## RECORDS FOR THIS TASK:
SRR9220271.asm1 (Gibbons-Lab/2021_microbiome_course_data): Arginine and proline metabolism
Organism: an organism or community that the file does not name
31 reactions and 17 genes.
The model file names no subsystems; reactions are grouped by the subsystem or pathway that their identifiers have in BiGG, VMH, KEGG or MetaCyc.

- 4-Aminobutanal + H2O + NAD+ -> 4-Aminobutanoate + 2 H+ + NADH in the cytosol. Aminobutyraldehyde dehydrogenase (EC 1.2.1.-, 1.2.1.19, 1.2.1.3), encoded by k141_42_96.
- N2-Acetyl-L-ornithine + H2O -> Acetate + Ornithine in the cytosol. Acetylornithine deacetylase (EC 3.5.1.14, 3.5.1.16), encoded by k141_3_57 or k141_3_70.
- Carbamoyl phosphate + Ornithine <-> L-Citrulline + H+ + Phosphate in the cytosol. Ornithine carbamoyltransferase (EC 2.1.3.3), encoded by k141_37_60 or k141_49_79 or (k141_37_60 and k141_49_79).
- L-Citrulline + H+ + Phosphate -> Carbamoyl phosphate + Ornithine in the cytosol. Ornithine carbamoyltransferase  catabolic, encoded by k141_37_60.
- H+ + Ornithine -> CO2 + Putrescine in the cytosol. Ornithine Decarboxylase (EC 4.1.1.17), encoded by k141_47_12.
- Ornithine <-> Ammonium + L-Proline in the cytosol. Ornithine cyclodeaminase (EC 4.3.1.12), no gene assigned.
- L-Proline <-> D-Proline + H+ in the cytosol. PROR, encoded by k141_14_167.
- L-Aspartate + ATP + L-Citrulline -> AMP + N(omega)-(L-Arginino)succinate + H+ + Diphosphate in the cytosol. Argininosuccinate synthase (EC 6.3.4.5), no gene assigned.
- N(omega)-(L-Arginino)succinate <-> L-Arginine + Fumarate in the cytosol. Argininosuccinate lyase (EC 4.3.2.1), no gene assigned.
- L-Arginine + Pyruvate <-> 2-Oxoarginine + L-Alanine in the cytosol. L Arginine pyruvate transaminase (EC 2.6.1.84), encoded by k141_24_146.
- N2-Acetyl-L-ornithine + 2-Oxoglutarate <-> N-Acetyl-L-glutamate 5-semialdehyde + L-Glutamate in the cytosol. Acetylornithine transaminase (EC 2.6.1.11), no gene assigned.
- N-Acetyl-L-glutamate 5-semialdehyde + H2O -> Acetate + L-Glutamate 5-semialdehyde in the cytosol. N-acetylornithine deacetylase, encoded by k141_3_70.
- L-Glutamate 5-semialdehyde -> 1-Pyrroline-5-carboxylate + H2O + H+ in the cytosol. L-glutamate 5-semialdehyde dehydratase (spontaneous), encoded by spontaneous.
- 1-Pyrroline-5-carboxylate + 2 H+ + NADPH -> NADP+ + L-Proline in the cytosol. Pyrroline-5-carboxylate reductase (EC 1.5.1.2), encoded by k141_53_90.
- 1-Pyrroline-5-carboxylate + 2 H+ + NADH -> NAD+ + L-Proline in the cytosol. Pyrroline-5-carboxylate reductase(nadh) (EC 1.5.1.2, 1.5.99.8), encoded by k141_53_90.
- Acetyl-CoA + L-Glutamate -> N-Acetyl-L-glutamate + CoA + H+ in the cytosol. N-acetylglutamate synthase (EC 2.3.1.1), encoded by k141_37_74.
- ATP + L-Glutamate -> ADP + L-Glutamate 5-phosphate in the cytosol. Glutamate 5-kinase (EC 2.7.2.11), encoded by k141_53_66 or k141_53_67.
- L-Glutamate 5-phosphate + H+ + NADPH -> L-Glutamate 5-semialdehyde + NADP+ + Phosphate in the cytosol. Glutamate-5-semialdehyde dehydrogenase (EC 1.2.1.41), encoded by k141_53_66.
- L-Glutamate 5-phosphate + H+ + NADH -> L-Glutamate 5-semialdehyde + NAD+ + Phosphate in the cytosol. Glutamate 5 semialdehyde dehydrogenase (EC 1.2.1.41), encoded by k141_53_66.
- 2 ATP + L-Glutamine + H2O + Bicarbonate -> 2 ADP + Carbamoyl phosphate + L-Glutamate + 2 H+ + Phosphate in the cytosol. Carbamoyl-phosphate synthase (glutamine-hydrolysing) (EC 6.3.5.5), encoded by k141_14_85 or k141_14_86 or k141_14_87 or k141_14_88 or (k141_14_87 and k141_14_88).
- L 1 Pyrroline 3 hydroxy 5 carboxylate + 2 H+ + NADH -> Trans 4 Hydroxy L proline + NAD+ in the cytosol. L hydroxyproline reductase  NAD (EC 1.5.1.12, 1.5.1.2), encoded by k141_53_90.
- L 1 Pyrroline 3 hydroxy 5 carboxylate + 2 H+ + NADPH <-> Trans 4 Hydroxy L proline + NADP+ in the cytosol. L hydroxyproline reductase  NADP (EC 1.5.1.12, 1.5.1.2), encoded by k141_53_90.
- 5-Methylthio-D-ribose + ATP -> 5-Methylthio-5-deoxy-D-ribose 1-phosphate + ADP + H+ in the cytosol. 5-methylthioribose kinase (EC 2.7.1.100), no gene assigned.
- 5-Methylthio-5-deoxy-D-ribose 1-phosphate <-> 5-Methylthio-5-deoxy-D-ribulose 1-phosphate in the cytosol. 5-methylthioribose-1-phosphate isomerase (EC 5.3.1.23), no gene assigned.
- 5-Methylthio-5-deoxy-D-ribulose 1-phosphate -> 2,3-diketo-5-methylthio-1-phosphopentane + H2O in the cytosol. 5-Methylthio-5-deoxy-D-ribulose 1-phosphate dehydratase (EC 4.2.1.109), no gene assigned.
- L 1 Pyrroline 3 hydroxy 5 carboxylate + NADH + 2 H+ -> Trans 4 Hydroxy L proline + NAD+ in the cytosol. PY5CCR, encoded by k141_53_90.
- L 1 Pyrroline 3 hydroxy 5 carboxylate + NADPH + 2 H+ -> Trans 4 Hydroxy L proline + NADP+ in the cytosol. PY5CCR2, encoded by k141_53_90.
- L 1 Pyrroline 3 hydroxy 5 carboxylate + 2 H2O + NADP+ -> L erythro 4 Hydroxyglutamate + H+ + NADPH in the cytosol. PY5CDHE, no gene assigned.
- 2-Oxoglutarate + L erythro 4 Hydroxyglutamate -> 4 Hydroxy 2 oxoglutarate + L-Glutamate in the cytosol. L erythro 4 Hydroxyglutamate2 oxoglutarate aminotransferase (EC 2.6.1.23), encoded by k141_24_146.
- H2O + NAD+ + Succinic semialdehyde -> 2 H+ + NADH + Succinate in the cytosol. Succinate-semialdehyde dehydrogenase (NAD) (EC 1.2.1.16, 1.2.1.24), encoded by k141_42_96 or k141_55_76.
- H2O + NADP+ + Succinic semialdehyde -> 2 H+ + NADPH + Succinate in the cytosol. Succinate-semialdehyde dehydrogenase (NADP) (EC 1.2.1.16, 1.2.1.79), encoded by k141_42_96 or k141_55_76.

---

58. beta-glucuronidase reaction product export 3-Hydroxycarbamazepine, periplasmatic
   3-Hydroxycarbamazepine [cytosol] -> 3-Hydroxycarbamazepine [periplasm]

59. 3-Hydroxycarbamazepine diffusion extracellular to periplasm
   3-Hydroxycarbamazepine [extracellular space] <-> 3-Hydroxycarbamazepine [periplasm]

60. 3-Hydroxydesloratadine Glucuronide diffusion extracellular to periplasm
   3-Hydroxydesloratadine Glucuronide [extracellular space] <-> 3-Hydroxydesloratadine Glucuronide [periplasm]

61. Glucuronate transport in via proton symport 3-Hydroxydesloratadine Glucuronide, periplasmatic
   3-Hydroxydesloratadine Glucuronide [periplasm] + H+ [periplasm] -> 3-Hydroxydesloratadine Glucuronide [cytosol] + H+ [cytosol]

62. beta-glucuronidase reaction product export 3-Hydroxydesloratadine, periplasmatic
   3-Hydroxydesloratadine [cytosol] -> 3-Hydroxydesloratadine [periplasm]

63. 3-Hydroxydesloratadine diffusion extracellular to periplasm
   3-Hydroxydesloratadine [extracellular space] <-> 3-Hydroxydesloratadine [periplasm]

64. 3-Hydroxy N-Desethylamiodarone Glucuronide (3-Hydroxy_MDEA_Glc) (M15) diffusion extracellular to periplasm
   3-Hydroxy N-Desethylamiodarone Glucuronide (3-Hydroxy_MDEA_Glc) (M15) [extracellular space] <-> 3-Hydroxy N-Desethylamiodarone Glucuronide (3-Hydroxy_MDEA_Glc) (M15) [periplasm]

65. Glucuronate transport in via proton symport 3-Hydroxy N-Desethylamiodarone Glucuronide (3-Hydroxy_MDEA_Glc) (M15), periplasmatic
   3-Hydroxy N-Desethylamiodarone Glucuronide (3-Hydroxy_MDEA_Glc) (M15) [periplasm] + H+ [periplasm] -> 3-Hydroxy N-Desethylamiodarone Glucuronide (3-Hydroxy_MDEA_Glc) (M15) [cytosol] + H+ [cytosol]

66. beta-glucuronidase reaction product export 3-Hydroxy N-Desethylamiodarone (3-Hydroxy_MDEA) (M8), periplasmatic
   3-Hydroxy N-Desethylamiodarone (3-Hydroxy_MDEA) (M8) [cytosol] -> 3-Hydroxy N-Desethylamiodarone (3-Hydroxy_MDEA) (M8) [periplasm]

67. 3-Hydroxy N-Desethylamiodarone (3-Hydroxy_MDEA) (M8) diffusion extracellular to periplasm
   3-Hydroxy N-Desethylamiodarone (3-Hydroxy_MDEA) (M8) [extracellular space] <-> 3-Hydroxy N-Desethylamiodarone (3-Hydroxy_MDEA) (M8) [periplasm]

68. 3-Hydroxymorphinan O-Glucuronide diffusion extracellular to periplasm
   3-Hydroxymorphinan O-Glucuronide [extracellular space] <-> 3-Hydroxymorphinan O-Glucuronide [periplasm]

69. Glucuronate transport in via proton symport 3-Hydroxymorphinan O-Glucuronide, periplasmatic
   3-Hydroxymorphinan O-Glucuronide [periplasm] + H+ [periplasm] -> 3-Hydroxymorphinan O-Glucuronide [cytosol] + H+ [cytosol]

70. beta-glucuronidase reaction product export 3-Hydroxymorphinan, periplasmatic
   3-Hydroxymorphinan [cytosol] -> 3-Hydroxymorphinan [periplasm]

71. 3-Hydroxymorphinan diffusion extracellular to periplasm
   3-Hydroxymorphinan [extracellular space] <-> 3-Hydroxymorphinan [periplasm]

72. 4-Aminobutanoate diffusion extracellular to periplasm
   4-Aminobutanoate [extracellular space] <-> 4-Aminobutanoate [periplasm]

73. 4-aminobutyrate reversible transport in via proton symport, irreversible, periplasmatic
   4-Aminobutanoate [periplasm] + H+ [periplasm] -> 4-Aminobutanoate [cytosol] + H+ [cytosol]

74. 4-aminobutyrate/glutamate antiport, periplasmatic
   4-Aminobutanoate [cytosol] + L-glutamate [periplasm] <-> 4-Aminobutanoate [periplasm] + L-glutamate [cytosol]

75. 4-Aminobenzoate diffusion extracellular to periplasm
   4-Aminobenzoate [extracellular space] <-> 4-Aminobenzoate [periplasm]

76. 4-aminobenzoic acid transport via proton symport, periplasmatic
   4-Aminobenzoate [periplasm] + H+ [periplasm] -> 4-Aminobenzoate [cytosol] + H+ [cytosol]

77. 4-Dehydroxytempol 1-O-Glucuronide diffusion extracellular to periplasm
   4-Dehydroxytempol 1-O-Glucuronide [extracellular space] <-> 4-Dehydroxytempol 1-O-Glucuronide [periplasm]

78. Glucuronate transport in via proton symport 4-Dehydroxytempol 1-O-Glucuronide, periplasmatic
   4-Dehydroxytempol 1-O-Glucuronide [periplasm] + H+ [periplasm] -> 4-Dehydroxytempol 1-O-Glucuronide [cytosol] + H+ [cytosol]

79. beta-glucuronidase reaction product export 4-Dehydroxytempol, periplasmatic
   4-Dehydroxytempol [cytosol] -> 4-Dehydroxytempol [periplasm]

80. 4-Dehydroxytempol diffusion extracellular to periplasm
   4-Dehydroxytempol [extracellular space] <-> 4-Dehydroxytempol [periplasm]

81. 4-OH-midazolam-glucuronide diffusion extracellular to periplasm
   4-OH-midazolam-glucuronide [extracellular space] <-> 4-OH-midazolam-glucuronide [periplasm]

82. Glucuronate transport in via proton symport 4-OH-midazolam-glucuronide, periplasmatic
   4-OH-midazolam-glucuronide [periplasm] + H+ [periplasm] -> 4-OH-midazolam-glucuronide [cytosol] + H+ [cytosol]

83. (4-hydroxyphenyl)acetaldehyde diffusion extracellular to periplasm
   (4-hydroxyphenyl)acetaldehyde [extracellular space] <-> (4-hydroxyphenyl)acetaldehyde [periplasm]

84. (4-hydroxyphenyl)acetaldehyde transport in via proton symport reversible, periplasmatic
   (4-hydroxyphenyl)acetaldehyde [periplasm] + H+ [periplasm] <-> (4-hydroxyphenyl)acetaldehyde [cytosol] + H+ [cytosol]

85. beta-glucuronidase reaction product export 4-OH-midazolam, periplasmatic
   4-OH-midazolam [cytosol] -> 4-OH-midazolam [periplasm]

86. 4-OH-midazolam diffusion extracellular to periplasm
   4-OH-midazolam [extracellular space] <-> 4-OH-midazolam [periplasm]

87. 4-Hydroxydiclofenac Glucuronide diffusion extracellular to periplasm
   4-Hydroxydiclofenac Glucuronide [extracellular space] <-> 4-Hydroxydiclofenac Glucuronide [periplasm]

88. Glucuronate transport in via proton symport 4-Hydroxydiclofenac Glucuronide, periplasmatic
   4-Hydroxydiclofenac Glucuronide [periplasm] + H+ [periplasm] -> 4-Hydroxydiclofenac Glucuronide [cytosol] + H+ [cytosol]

## WHAT YOU SHOULD DO:
Copy each line above that contains the string "Argininosuccinate".

## EXPECTED OUTPUT:
- L-Aspartate + ATP + L-Citrulline -> AMP + N(omega)-(L-Arginino)succinate + H+ + Diphosphate in the cytosol. Argininosuccinate synthase (EC 6.3.4.5), no gene assigned.
- N(omega)-(L-Arginino)succinate <-> L-Arginine + Fumarate in the cytosol. Argininosuccinate lyase (EC 4.3.2.1), no gene assigned.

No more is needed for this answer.